Politics, on the other hand, pretty much stands in the way of all of that.

I’m not sure when these two very different nouns became so closely enjoined in people’s minds, but it seems you can’t simply have a discussion about the right thing to do to address an issue of the people’s interest without somebody either clinging to a political ideology, blindly defending a political party’s standpoint, or pointing fingers at a presumed political adversary.

Politics is everything that seems to inhibit, hinder, deflect, regress, repeal, water down, suppress, or detract attention from sound public policy.

Politics is, “Who is running for president?” “Democrats say this and Republicans say that.” “80% of the populace wants this done, but I vowed not to do that, so…no.”

So many citizens seem to get so caught up in politics (I know I have) that they forget to pay attention to, or advocate for, or even think about public policy.

An old friend and his wife came to visit me recently. The topic of health insurance policy came up and within roughly 90 seconds his wife suddenly and defiantly stated, “I’m a libertarian, and they believe-” Wait. THEY believe? Why do you care what they believe? What do YOU believe? More importantly, on what evidence are you basing your belief? Any at all? Or just the “On the Issues” tab of the Libertarian Party website? Does your ideology keep you warm at night? Does it keep you fed? Employed? Insured? Safe from foreign invaders? Go on, set your ideology down for just 20 minutes. Pretend you’re an individual, I dare you.

Side note: Why, oh why, do some people have the need to label themselves? As though by doing so they are somehow defining themselves better when in fact, they are weaseling out of actually thinking for themselves? Thinking for yourself is the quintessential act of self-definition! When they find that label, are they relieved to suddenly have all of their opinions handed to them? When they encounter a new challenge or issue, do they run to the website or radio show of their newfound mantra-keepers to find out how they feel about it?)

Just look at the election of President Obama. So many progressives, liberals, and democrats (note: they aren’t the same thing) had waited so long to find a candidate who could win the white house. They were emphatic, some even obsessive, about the idea of Barack Obama becoming President. And he won! YAY! And now it seems they have little to be celebrating because rather than focusing on advocating sound policy, they focused on plain old politics – advocating for a candidate. That’s all. All that time, and money, and poll-watching, and cheering and the policy we’ve gotten in return over the last 2 1/2 years isn’t much to be excited about at all.

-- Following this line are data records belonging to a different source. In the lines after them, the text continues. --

MapMan bin: Vesicle trafficking > endocytic trafficking > endocytic recycling > regulatory protein (EHD)
Species: Gossypium hirsutum
Database: MapMan bin assignment (PLAZA 5.0)
Identifier: 22.4.4.1
Parent terms: is a Vesicle trafficking > endocytic trafficking > endocytic recycling

Genes assigned to this bin (7):
Gohir.A11G278200, Gohir.D11G288300, Gohir.A01G084000, Gohir.A10G010300, Gohir.D10G010000, Gohir.D11G226400, Gohir.D01G070400
MapMan bin: Protein degradation > 26S proteasome > 20S core protease > beta-type subunits > beta type-5 component
Species: Arabidopsis thaliana
Database: MapMan bin assignment (Mercator4 X4, Ensembl Plants 39)
Identifier: 19.2.1.2.5
Parent terms: is a Protein degradation > 26S proteasome > 20S core protease > beta-type subunits

Genes assigned to this bin (1):
- PBE1 (20S proteasome beta subunit E1)
Propanoate metabolism - Halalkalibacter krulwichiae
KEGG pathway bkw00640
Organism: Halalkalibacter krulwichiae (Prokaryotes > Bacteria > Bacilli > Halalkalibacter)
Class: Metabolism > Carbohydrate metabolism

## Propanoyl-CoA metabolism, propanoyl-CoA => succinyl-CoA (module M00741, partly present)
1. Propanoyl-CoA => (S)-Methylmalonyl-CoA. ATP + Propanoyl-CoA + HCO3- <=> ADP + Orthophosphate + (S)-Methylmalonyl-CoA (R01859, EC 6.4.1.3). Catalysed by propionyl-CoA carboxylase beta subunit: BkAM31D_17735.
2. (S)-Methylmalonyl-CoA <=> (R)-Methylmalonyl-CoA. (R)-Methylmalonyl-CoA <=> (S)-Methylmalonyl-CoA (R02765, EC 5.1.99.1). Catalysed by methylmalonyl-CoA/ethylmalonyl-CoA epimerase: BkAM31D_05915.
3. (R)-Methylmalonyl-CoA <=> Succinyl-CoA (R00833, EC 5.4.99.2). Catalysed by methylmalonyl-CoA mutase: mutB (BkAM31D_17725), scpA_2 (BkAM31D_17730).

## Further reactions
- Propanoyl-CoA <=> Propenoyl-CoA. Electron-transferring flavoprotein + Propanoyl-CoA <=> Reduced electron-transferring flavoprotein + Propenoyl-CoA (R04432, EC 1.3.8.1). Catalysed by butyryl-CoA dehydrogenase: acdA_3 (BkAM31D_24650).
- Oxaloacetate + Propanoyl-CoA <=> 2-Methylcitrate. 2-Methylcitrate + CoA <=> Propanoyl-CoA + Oxaloacetate + H2O (R00931, EC 2.3.3.5). Catalysed by 2-methylcitrate synthase: citZ (BkAM31D_18660).
- (Z)-But-2-ene-1,2,3-tricarboxylate <=> (2S,3R)-3-Hydroxybutane-1,2,3-tricarboxylate. (2S,3R)-3-Hydroxybutane-1,2,3-tricarboxylate <=> (Z)-But-2-ene-1,2,3-tricarboxylate + H2O (R04425, EC 4.2.1.99). Catalysed by aconitate hydratase A / 2-methylisocitrate dehydratase: citB_1 (BkAM31D_13870), citB_3 (BkAM31D_23540).
- (2S,3R)-3-Hydroxybutane-1,2,3-tricarboxylate <=> Succinate. (2S,3R)-3-Hydroxybutane-1,2,3-tricarboxylate <=> Pyruvate + Succinate (R00409, EC 4.1.3.30). Catalysed by isocitrate/methylisocitrate lyase: aceA (BkAM31D_15750).
- Propanoyl-CoA <=> Propionyladenylate. Propionyladenylate + CoA <=> AMP + Propanoyl-CoA (R00926, EC 6.2.1.1). Catalysed by acetyl-CoA synthetase: acsA_1 (BkAM31D_04350), acsA_2 (BkAM31D_06785), acsA_3 (BkAM31D_18920).
- Propionyladenylate <=> Propanoate. ATP + Propanoate <=> Diphosphate + Propionyladenylate (R01354, EC 6.2.1.1). Catalysed by acetyl-CoA synthetase: acsA_1, acsA_2, acsA_3.
- Propanoyl phosphate <=> Propanoyl-CoA. Propanoyl-CoA + Orthophosphate <=> Propanoyl phosphate + CoA (R00921, EC 2.3.1.8). Catalysed by phosphate acetyltransferase: pta_1 (BkAM31D_07825), pta_2 (BkAM31D_24740).
- 2-Oxobutanoate <=> Propanoyl-CoA. 2-Oxobutanoate + CoA <=> Propanoyl-CoA + Formate (R06987, EC 2.3.1.54). Catalysed by formate C-acetyltransferase: pflB (BkAM31D_11985).
- Thiamin diphosphate + 2-Oxobutanoate => 2-(alpha-Hydroxypropyl)thiamine diphosphate. 2-Oxobutanoate + Thiamin diphosphate <=> 2-(alpha-Hydroxypropyl)thiamine diphosphate + CO2 (R10996, EC 1.2.4.4). Catalysed by 2-oxoisovalerate dehydrogenase E1 component subunit alpha: bfmBAA (BkAM31D_16790); 2-oxoisovalerate dehydrogenase E1 component subunit beta: bfmBAB_2 (BkAM31D_16785).
- 2-(alpha-Hydroxypropyl)thiamine diphosphate + Enzyme N6-(lipoyl)lysine <=> Enzyme N6-(S-propyldihydrolipoyl)lysine + Thiamin diphosphate (R10997, EC 1.2.4.4). Catalysed by 2-oxoisovalerate dehydrogenase E1 component subunit alpha: bfmBAA; 2-oxoisovalerate dehydrogenase E1 component subunit beta: bfmBAB_2.
- Enzyme N6-(S-propyldihydrolipoyl)lysine => Enzyme N6-(dihydrolipoyl)lysine + Propanoyl-CoA. Propanoyl-CoA + Enzyme N6-(dihydrolipoyl)lysine <=> CoA + Enzyme N6-(S-propyldihydrolipoyl)lysine (R10998, EC 2.3.1.168). Catalysed by 2-oxoisovalerate dehydrogenase E2 component (dihydrolipoyl transacylase): pdhC_3 (BkAM31D_16780).
- Enzyme N6-(dihydrolipoyl)lysine => Enzyme N6-(lipoyl)lysine. Enzyme N6-(dihydrolipoyl)lysine + NAD+ <=> Enzyme N6-(lipoyl)lysine + NADH + H+ (R07618, EC 1.8.1.4). Catalysed by dihydrolipoyl dehydrogenase: lpd (BkAM31D_07550), pdhD_1 (BkAM31D_15650), pdhD_2 (BkAM31D_16795).
- Propanoate <=> Propanoyl-CoA. Acetyl-CoA + Propanoate <=> Acetate + Propanoyl-CoA (R00928, EC 2.8.3.1). Catalysed by propionate CoA-transferase: ydiF (BkAM31D_11735).
- Propanoate <=> Propanoyl phosphate. ATP + Propanoate <=> ADP + Propanoyl phosphate (R01353, EC 2.7.2.1). Catalysed by acetate kinase: ackA (BkAM31D_18805).
- Propenoyl-CoA => Propanoyl-CoA. Propanoyl-CoA + NADP+ <=> Propenoyl-CoA + NADPH + H+ (R00919, EC 1.3.1.-). Catalysed by acrylyl-CoA reductase (NADPH): yhfP (BkAM31D_11665).
- Acetyl-CoA => Malonyl-CoA. ATP + Acetyl-CoA + HCO3- <=> ADP + Orthophosphate + Malonyl-CoA (R00742, EC 6.4.1.2). Catalysed by acetyl-CoA carboxylase, biotin carboxylase subunit: cfiB_1 (BkAM31D_04320), accC (BkAM31D_16900); acetyl-CoA carboxylase biotin carboxyl carrier protein: yngHB (BkAM31D_04325), accB (BkAM31D_16905).
- Succinate <=> Succinyl-CoA. ATP + Succinate + CoA <=> ADP + Orthophosphate + Succinyl-CoA (R00405, EC 6.2.1.5). Catalysed by succinyl-CoA synthetase alpha subunit: sucD (BkAM31D_14830); succinyl-CoA synthetase beta subunit: sucC (BkAM31D_14835).
- 2-Hydroxybutanoic acid <=> 2-Oxobutanoate. 2-Hydroxybutanoic acid + NAD+ <=> 2-Oxobutanoate + NADH + H+ (R01000, EC 1.1.1.27). Catalysed by L-lactate dehydrogenase: ldhP (BkAM31D_05710), ldh1_2 (BkAM31D_10430).
- Glycerone phosphate => Methylglyoxal. Glycerone phosphate <=> Methylglyoxal + Orthophosphate (R01016, EC 4.2.3.3). Catalysed by methylglyoxal synthase: mgsA (BkAM31D_11125).
- (S)-Lactate <=> Lactoyl-CoA. Lactoyl-CoA + Propanoate <=> (S)-Lactate + Propanoyl-CoA (R01449, EC 2.8.3.1). Catalysed by propionate CoA-transferase: ydiF.

## Compounds on the map
Acetyl-CoA; Oxaloacetate; Succinate; Thiamin diphosphate; Malonyl-CoA; Succinyl-CoA; beta-Alanine; Propanoyl-CoA; 2-Oxobutanoate; Glycerone phosphate; Propanoate; (S)-Lactate; 3-Oxopropanoate; (S)-Lactaldehyde; Propanal; Acrylic acid; Methylglyoxal; Propane-1,2-diol; (S)-Methylmalonyl-CoA; Propynoate; Lactoyl-CoA; Propenoyl-CoA; 3-Hydroxypropanoate; (R)-Methylmalonyl-CoA; Methylmalonate; 2-Methylcitrate; beta-Alanyl-CoA; Propanoyl phosphate; (Z)-But-2-ene-1,2,3-tricarboxylate; (2S,3R)-3-Hydroxybutane-1,2,3-tricarboxylate; Hydroxyacetone; 3-Hydroxypropionyl-CoA; Propane-1-ol; Propionyladenylate; 2-Hydroxybutanoic acid; 3-Oxopropionyl-CoA; (S)-Methylmalonate semialdehyde; Enzyme N6-(lipoyl)lysine; Enzyme N6-(dihydrolipoyl)lysine; 2-(alpha-Hydroxypropyl)thiamine diphosphate; Enzyme N6-(S-propyldihydrolipoyl)lysine; 2-Methyl-trans-aconitate

## Related pathways
- Glycolysis / Gluconeogenesis; Citrate cycle (TCA cycle); Glycine, serine and threonine metabolism; Cysteine and methionine metabolism; Valine, leucine and isoleucine degradation; beta-Alanine metabolism; Pyruvate metabolism; C5-Branched dibasic acid metabolism; Pantothenate and CoA biosynthesis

Of course, our media plays no small role in this either. Thanks to the disheartening lack of investigative policy journalism, if one tries to do even cursory research on policy using our mainstream media they will find little to no substantive fact, data, or research at all. No, the best we usually get is the trivialized statements of two ideological blowhards, “Republican leader says this. Democratic leader says that.” Occasionally a fact or figure from a non-partisan entity (like the GAO, CBO, or a research think-tank) slips into the copy, usually after the 2/3 point of the story and only after the “Jerk vs. Jerk” scenario has been adequately characterized for the audience in the first few paragraphs.

I get it, though. I mean I understand why it is this way. Researching, finding facts, combing through the BS, verifying legitimate sources, or, God forbid, actually reading a piece of legislation (talk about incomprehensible drivel!) is, in fact, hard, boring, and takes a lot of time. Time that we, as busy Americans, don’t have. After a day of work, groceries, kid transportation, homework, dogs, bills, lawn mowing, and tying your shoes, what are you going to do with your 30 free minutes before bed? Dig through hundreds of websites to find the two or three that give you enough solid information to read up on the long-term impacts of cutting recycling programs? Or are you going to watch American Idol?

And that’s ok! God knows, hard-working Americans have earned that right. Especially since, after all, there isn’t a lot we can do about forming good policy. Aside from writing legislators and executives (include sources of solid facts) and perhaps making phone calls to those same officials, or possibly donating to or becoming involved with organizations that advocate for sound policy in areas you care about, there isn’t much we can do directly. But for God’s sake, don’t be afraid to at least talk about it!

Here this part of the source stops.